Dyar applied a bifurcated test: (1) probable cause of guilt and (2) the defendant’s location in a suspicious place. Id. The same facts that demonstrated Dyar’s guilt also showed that the hospital where he was arrested was a suspicious place, Id. at 467–68. He had been identified as the driver in a recent DUI and had admitted to drinking and driving. Id. at 468.
Answering the suspicious-place question is a "highly fact-specific analysis." Id. Several factors have been examined to answer the question. Id. Dyar identified one "important" and "constant" factor in determining the suspiciousness of a place of arrest: temporal proximity between the crime and the arrest. Id. at 468. Another factor is physical proximity. In Johnson v. State, the defendant was arrested on probable cause at the scene of a murder within two hours of its commission; that was a suspicious place. 722 S.W.2d 417, 421 (Tex. Crim. App. 1986) (overruled on other grounds, McKenna v. State 780 S.W.2d 797 (Tex. Crim.

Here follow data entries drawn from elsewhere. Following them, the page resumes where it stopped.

One subsystem of Model Exported from COBRA Toolbox (emilpaulitz/PCM), a genome-scale metabolic model of an organism or community that the file does not name: 9 reactions and 6 genes.

1. rxn07456, EC 6.3.5.5
   2 Adenosine 5-triphosphate + Bicarbonate + Ammonia + 5.90904 prot_G00047 => 2 Adenosine 5-diphosphate + Orthophosphate + 2 H+, proton + Carbamoyl phosphate  (chloroplast)
   Genes: ATSah_0_1G36610
   Rhea 18029, 18030; KEGG R07641; MetaNetX MNXR96486

2. 2-(Nomega-L-arginino)succinate arginine-lyase (fumarate-forming) (reversible), EC 4.3.2.1
   L-Arginine + 2 H+, proton + Fumarate + 0.00456731 prot_G01263 => N-(L-Arginino)succinate  (chloroplast)
   Genes: ATSah_0_5G19160
   Rhea 24020, 24021; KEGG R01086; MetaNetX MNXR138059

3. 2-(Nomega-L-arginino)succinate arginine-lyase (fumarate-forming), EC 4.3.2.1
   N-(L-Arginino)succinate + 0.00456731 prot_G01263 => L-Arginine + 2 H+, proton + Fumarate  (chloroplast)
   Genes: ATSah_0_5G19160
   Rhea 24020, 24021; KEGG R01086; MetaNetX MNXR138059

4. L-arginine amidinohydrolase, EC 3.5.3.1
   H2O, water + L-Arginine + 0.00931979 prot_Q9ZPF5 => L-Ornithine + Urea  (chloroplast)
   Genes: At4g08870
   Rhea 20569, 20570; KEGG R00551; MetaNetX MNXR95945
   Note: Imported from aragem model, gpr from Uniprot

5. L-arginine amidinohydrolase (reversible), EC 3.5.3.1
   L-Ornithine + Urea + 0.00931979 prot_Q9ZPF5 => H2O, water + L-Arginine  (chloroplast)
   Genes: At4g08870
   Rhea 20569, 20570; KEGG R00551; MetaNetX MNXR95945
   Note: Imported from aragem model, gpr from Uniprot

6. Carbamoyl-phosphate:L-ornithine carbamoyltransferase, EC 2.1.3.3
   L-Ornithine + Carbamoyl phosphate + 0.0126741 prot_G00250 => Orthophosphate + L-Citrulline  (chloroplast)
   Genes: ATSah_0_1G67350
   Rhea 19513, 19514; KEGG R01398; MetaNetX MNXR102137

7. Carbamoyl-phosphate:L-ornithine carbamoyltransferase (reversible), EC 2.1.3.3
   Orthophosphate + L-Citrulline + 0.105617 prot_G00250 => L-Ornithine + Carbamoyl phosphate  (chloroplast)
   Genes: ATSah_0_1G67350
   Rhea 19513, 19514; KEGG R01398; MetaNetX MNXR102137

8. L-Citrulline:L-aspartate ligase (AMP-forming), EC 6.3.4.5
   Adenosine 5-triphosphate + Aspartate + L-Citrulline + 0.723137 prot_G00961 => Adenosine 5-monophosphate + Diphosphate, Pyrophosphate + N-(L-Arginino)succinate  (chloroplast)
   Genes: ATSah_0_4G33050
   Rhea 10932, 10933; KEGG R01954; MetaNetX MNXR138060

9. rxn07456, EC 6.3.5.5
   2 Adenosine 5-triphosphate + Bicarbonate + Ammonia + 2.31694 prot_G00860 => 2 Adenosine 5-diphosphate + Orthophosphate + 2 H+, proton + Carbamoyl phosphate  (chloroplast)
   Genes: ATSah_0_3G36630
   Rhea 18029, 18030; KEGG R07641; MetaNetX MNXR96486

Subsystem: MetaCyc:urea cycle
- (R,R)-Tartaric acid <=> 2-Hydroxy-3-oxosuccinate. (R,R)-Tartaric acid + NAD+ <=> 2-Hydroxy-3-oxosuccinate + NADH + H+ (R06180, EC 1.1.1.93). Catalysed by tartrate dehydrogenase/decarboxylase / D-malate dehydrogenase: LSQ66_20745.
- 1-(1-Alkenyl)-sn-glycero-3-phosphoethanolamine <=> O-1-Alk-1-enyl-2-acyl-sn-glycero-3-phosphoethanolamine. O-1-Alk-1-enyl-2-acyl-sn-glycero-3-phosphoethanolamine + H2O <=> 1-(1-Alkenyl)-sn-glycero-3-phosphoethanolamine + Carboxylate (R07379, EC 3.1.1.4). Catalysed by phospholipase A1/A2: LSQ66_09160.
- 4-Fluoromuconolactone <=> 2-Maleylacetate. 4-Fluoromuconolactone + H2O <=> 2-Maleylacetate + Hydrofluoric acid (R08121, EC 3.1.1.45). Catalysed by carboxymethylenebutenolidase: LSQ66_01105, LSQ66_24545.
- Linamarin <=> Acetone cyanohydrin. Linamarin + H2O <=> Acetone cyanohydrin + beta-D-Glucose (R10040, EC 3.2.1.21). Catalysed by beta-glucosidase: LSQ66_03600, LSQ66_10120, LSQ66_12130, LSQ66_19340, LSQ66_19620; beta-glucosidase: LSQ66_07970, LSQ66_16260, LSQ66_19625.
- L-Allothreonine <=> L-2-Amino-3-oxobutanoic acid. L-Allothreonine + NADP+ <=> L-2-Amino-3-oxobutanoic acid + NADPH + H+ (R10851, EC 1.1.1.381). Catalysed by 3-hydroxy acid dehydrogenase / malonic semialdehyde reductase: LSQ66_04760.
- (S)-2-Aminobutanoate <=> 2-Oxobutanoate. (S)-2-Aminobutanoate + 2-Oxoglutarate <=> 2-Oxobutanoate + L-Glutamate (R10991, EC 2.6.1.42). Catalysed by branched-chain amino acid aminotransferase: LSQ66_05055.
- (S)-2-Aminobutanoate <=> gamma-L-Glutamyl-L-2-aminobutyrate. ATP + L-Glutamate + (S)-2-Aminobutanoate <=> ADP + Orthophosphate + gamma-L-Glutamyl-L-2-aminobutyrate (R10993, EC 6.3.2.2). Catalysed by glutamate---cysteine ligase: gshA.
- gamma-L-Glutamyl-L-2-aminobutyrate <=> Ophthalmate. ATP + gamma-L-Glutamyl-L-2-aminobutyrate + Glycine <=> ADP + Orthophosphate + Ophthalmate (R10994, EC 6.3.2.3). Catalysed by glutathione synthase: gshB.
- H. pylori KDO2-lipid IVA <=> Stearoyl-KDO2-lipid IVA. Octadecanoyl-[acyl-carrier protein] + H. pylori KDO2-lipid IVA <=> Stearoyl-KDO2-lipid IVA + Acyl-carrier protein (R12193, EC 2.3.1.-). Catalysed by Kdo2-lipid IVA lauroyltransferase/acyltransferase: LSQ66_20445, LSQ66_20450.
- Acyl-[acyl-carrier protein] <=> Acyl phosphate. Acyl-[acyl-carrier protein] + Orthophosphate <=> Acyl phosphate + Acyl-carrier protein (R12240, EC 2.3.1.274). Catalysed by phosphate acyltransferase: plsX (LSQ66_12355).
- Daidzin <=> Daidzein. Daidzin + H2O <=> Daidzein + beta-D-Glucose (R13051, EC 3.2.1.21). Catalysed by beta-glucosidase: LSQ66_03600, LSQ66_10120, LSQ66_12130, LSQ66_19340, LSQ66_19620; beta-glucosidase: LSQ66_07970, LSQ66_16260, LSQ66_19625.
## Ornithine biosynthesis, glutamate => ornithine (module M00028, complete in this genome)
(1) L-Glutamate <=> N-Acetyl-L-glutamate. Acetyl-CoA + L-Glutamate <=> CoA + N-Acetyl-L-glutamate (R00259, EC 2.3.1.1). Catalysed by glutamate N-acetyltransferase / amino-acid N-acetyltransferase: 107031143; amino-acid N-acetyltransferase: 107008846, 107014936.
(2) N-Acetyl-L-glutamate <=> N-Acetyl-L-glutamate 5-phosphate. ATP + N-Acetyl-L-glutamate <=> ADP + N-Acetyl-L-glutamate 5-phosphate (R02649, EC 2.7.2.8). Catalysed by acetylglutamate kinase: 107004976.
(3) N-Acetyl-L-glutamate 5-phosphate <=> N-Acetyl-L-glutamate 5-semialdehyde. N-Acetyl-L-glutamate 5-semialdehyde + Orthophosphate + NADP+ <=> N-Acetyl-L-glutamate 5-phosphate + NADPH + H+ (R03443, EC 1.2.1.38). Catalysed by N-acetyl-gamma-glutamyl-phosphate reductase: 107008403.
(4) N-Acetyl-L-glutamate 5-semialdehyde <=> N-Acetylornithine. N-Acetylornithine + 2-Oxoglutarate <=> N-Acetyl-L-glutamate 5-semialdehyde + L-Glutamate (R02283, EC 2.6.1.11). Catalysed by acetylornithine aminotransferase: 107028629.
(5) N-Acetylornithine <=> L-Ornithine. N-Acetylornithine + H2O <=> Acetate + L-Ornithine (R00669, EC 3.5.1.14, 3.5.1.16). Catalysed by acetylornithine deacetylase: 107026690, 107026910, 107026911; aminoacylase: 107005038, 107027000. Alternatively: N-Acetylornithine + L-Glutamate <=> L-Ornithine + N-Acetyl-L-glutamate (R02282, EC 2.3.1.35). Catalysed by glutamate N-acetyltransferase / amino-acid N-acetyltransferase: 107031143.

## Pyrimidine degradation, uracil => beta-alanine, thymine => 3-aminoisobutanoate (module M00046, complete in this genome)
(1) Uracil <=> 5,6-Dihydrouracil. 5,6-Dihydrouracil + NADP+ <=> Uracil + NADPH + H+ (R00978, EC 1.3.1.2). Catalysed by dihydropyrimidine dehydrogenase (NADP+): 107015267.
(2) 5,6-Dihydrouracil <=> 3-Ureidopropionate. 5,6-Dihydrouracil + H2O <=> 3-Ureidopropionate (R02269, EC 3.5.2.2). Catalysed by dihydropyrimidinase: 107005117.
(3) 3-Ureidopropionate <=> beta-Alanine. 3-Ureidopropionate + H2O <=> beta-Alanine + CO2 + Ammonia (R00905, EC 3.5.1.6). Catalysed by beta-ureidopropionase: 107002806.
(4) New starting compound: Thymine <=> (R)-5,6-Dihydrothymine. (R)-5,6-Dihydrothymine + NADP+ <=> Thymine + NADPH + H+ (R01415, EC 1.3.1.2). Catalysed by dihydropyrimidine dehydrogenase (NADP+): 107015267.
(5) (R)-5,6-Dihydrothymine <=> (R)-3-Ureidoisobutyrate. (R)-5,6-Dihydrothymine + H2O <=> (R)-3-Ureidoisobutyrate (R03055, EC 3.5.2.2). Catalysed by dihydropyrimidinase: 107005117.
(6) (R)-3-Ureidoisobutyrate <=> (R)-3-Amino-2-methylpropanoate. (R)-3-Ureidoisobutyrate + H2O <=> (R)-3-Amino-2-methylpropanoate + CO2 + Ammonia (R04666, EC 3.5.1.6). Catalysed by beta-ureidopropionase: 107002806.

## Glyoxylate cycle (module M00012, complete in this genome)
(1) Acetyl-CoA + Oxaloacetate <=> Citrate. Reaction R00351 (107007656, 107008212, 107024591), as in step 1 of module M00009.
(2) Citrate <=> cis-Aconitate. Reaction R01325 (107007130, 107025786), as in step 2 of module M00009.
(3) cis-Aconitate <=> Isocitrate. Reaction R01900 (107007130, 107025786), as in step 2 of module M00009.
(4) Isocitrate <=> Glyoxylate. Isocitrate <=> Succinate + Glyoxylate (R00479, EC 4.1.3.1). Catalysed by isocitrate/methylisocitrate lyase: 107025868.
(5) Acetyl-CoA + Glyoxylate <=> (S)-Malate. (S)-Malate + CoA <=> Acetyl-CoA + H2O + Glyoxylate (R00472, EC 2.3.3.9). Catalysed by malate synthase: 107014498, 107015269, 107015270.
(6) (S)-Malate <=> Oxaloacetate. Reaction R00342 (107015478, 107031106, 107001458, 107005541, 107012039, 107014182, 107025677, 107031532), as in step 10 of module M00009.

App. 1989)).
In this case, the "suspicious place" requisite was fulfilled by probable cause to show Appellee’s guilt of a felony and by temporal and physical proximity between the crime and his arrest. He was found minutes after a car crash at a gas station a few hundred feet from the crash site. A motorcyclist was dead, and motorcycle parts were stuck in the grill of Appellee’s track. Appellee showed signs of intoxication, he had beer in his track, he admitted he hit something, and his passenger said he hit a person. His warrantless arrest was justified under Article 14.03(a)(1) notwithstanding any exigency, and the court of appeals erred in upholding the trial court’s order suppressing evidence obtained as a result of Appellee’s arrest.
Accordingly, I concur in the Court’s decision to reverse the lower court’s judgment.